7.

Impairment of non-financial assets

   
  The group assesses at each reporting date whether there is an indication that the carrying value of an asset or a CGU may be impaired. If any such indication exists, or when annual impairment testing for an asset is required, the group makes an estimate of the asset’s recoverable amount. Where the carrying amount of an asset exceeds its recoverable amount, the asset/CGU is considered impaired and is written down to its recoverable amount. In assessing value-in-use, the estimated future cash flows are discounted to their present value using a pre-tax discount rate that reflects current market assessments of the time value of money and the risks specific to the asset. Impairment losses of continuing operations are recognised in the income statement in those expense categories consistent with the function of the impaired asset/CGU.

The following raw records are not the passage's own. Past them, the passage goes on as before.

4. RXN-15556, EC 2.3.2.23
   an [E2 ubiquitin-conjugating enzyme]-L-cysteine + an [E1 ubiquitin-activating enzyme]-S-ubiquitinyl-L-cysteine <-> an [E2 ubiquitin-conjugating enzyme]-S-ubiquitinyl-L-cysteine + an [E1 ubiquitin-activating enzyme]-L-cysteine  (cytosol)
   Genes: G_PHVUL.010G100200 [PHVUL.010G100200] or G_PHVUL.010G122800 [PHVUL.010G122800] or G_PHVUL.003G241600 [PHVUL.003G241600] or G_PHVUL.003G068500 [PHVUL.003G068500] or G_PHVUL.003G113800 [PHVUL.003G113800] or G_PHVUL.003G091500 [PHVUL.003G091500] or G_PHVUL.003G198300 [PHVUL.003G198300] or G_PHVUL.003G273300 [PHVUL.003G273300] or G_PHVUL.003G191900 [PHVUL.003G191900] or G_PHVUL.009G163400 [PHVUL.009G163400] or G_PHVUL.009G136900 [PHVUL.009G136900] or G_PHVUL.009G107200 [PHVUL.009G107200] or G_PHVUL.005G066900 [PHVUL.005G066900] or G_PHVUL.011G023800 [PHVUL.011G023800] or G_PHVUL.011G160100 [PHVUL.011G160100] or G_PHVUL.011G035500 [PHVUL.011G035500] or G_PHVUL.011G065400 [PHVUL.011G065400] or G_PHVUL.008G258500 [PHVUL.008G258500] or G_PHVUL.008G060900 [PHVUL.008G060900] or G_PHVUL.008G080800 [PHVUL.008G080800] or G_PHVUL.008G159300 [PHVUL.008G159300] or G_PHVUL.004G120300 [PHVUL.004G120300] or G_PHVUL.007G243500 [PHVUL.007G243500] or G_PHVUL.007G093700 [PHVUL.007G093700] or G_PHVUL.001G102600 [PHVUL.001G102600] or G_PHVUL.006G072200 [PHVUL.006G072200] or G_PHVUL.006G072111 [PHVUL.006G072111] or G_PHVUL.006G110100 [PHVUL.006G110100] or G_PHVUL.006G072122 [PHVUL.006G072122] or G_PHVUL.006G117400 [PHVUL.006G117400] or G_PHVUL.002G016300 [PHVUL.002G016300] or G_PHVUL.002G112300 [PHVUL.002G112300] or G_PHVUL.002G236000 [PHVUL.002G236000] or G_PHVUL.002G089400 [PHVUL.002G089400] or G_PHVUL.002G291200 [PHVUL.002G291200] or G_PHVUL.L004343 [PHVUL.L004343]

5. RXN-16314, EC 2.3.2.24
   an [(E3-independent) E2 ubiquitin-conjugating enzyme]-L-cysteine + an [E1 ubiquitin-activating enzyme]-S-ubiquitinyl-L-cysteine <-> an [(E3-independent) E2 ubiquitin-conjugating enzyme]-S-ubiquitinyl-L-cysteine + an [E1 ubiquitin-activating enzyme]-L-cysteine  (cytosol)
   Genes: G_PHVUL.003G115400 [PHVUL.003G115400] or G_PHVUL.003G115300 [PHVUL.003G115300] or G_PHVUL.003G020400 [PHVUL.003G020400] or G_PHVUL.005G072300 [PHVUL.005G072300] or G_PHVUL.011G157600 [PHVUL.011G157600] or G_PHVUL.007G270100 [PHVUL.007G270100] or G_PHVUL.007G018800 [PHVUL.007G018800] or G_PHVUL.001G193800 [PHVUL.001G193800] or G_PHVUL.006G185400 [PHVUL.006G185400] or G_PHVUL.002G320000 [PHVUL.002G320000] or G_PHVUL.002G233800 [PHVUL.002G233800] or G_PHVUL.002G183500 [PHVUL.002G183500]

6. RXN-16313, EC 2.3.2.24
   a [protein]-L-lysine + an [(E3-independent) E2 ubiquitin-conjugating enzyme]-S-ubiquitinyl-L-cysteine <-> H+ + a [protein]-N6-monoubiquitinyl-L-lysine + an [(E3-independent) E2 ubiquitin-conjugating enzyme]-L-cysteine  (cytosol)
   Genes: G_PHVUL.003G115400 [PHVUL.003G115400] or G_PHVUL.003G115300 [PHVUL.003G115300] or G_PHVUL.003G020400 [PHVUL.003G020400] or G_PHVUL.005G072300 [PHVUL.005G072300] or G_PHVUL.011G157600 [PHVUL.011G157600] or G_PHVUL.007G270100 [PHVUL.007G270100] or G_PHVUL.007G018800 [PHVUL.007G018800] or G_PHVUL.001G193800 [PHVUL.001G193800] or G_PHVUL.006G185400 [PHVUL.006G185400] or G_PHVUL.002G320000 [PHVUL.002G320000] or G_PHVUL.002G233800 [PHVUL.002G233800] or G_PHVUL.002G183500 [PHVUL.002G183500]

An assessment is made at each reporting date as to whether there is any indication that previously recognised impairment losses may no longer exist or may have decreased. If such indication exists, the recoverable amount is re-estimated. A previously recognised impairment loss is reversed only if there has been a change in the estimates used to determine the asset’s/CGU’s recoverable amount since the last impairment loss was recognised, in which case the carrying amount of the asset/CGU is increased to its recoverable amount. That increased amount cannot exceed the carrying amount that would have been determined, net of depreciation, had no impairment loss been recognised for the asset/CGU in prior years. Such reversal is recognised in profit or loss, and the depreciation charge is adjusted in future periods to allocate the asset’s revised carrying amount, less any residual value, on a systematic basis over its remaining useful life.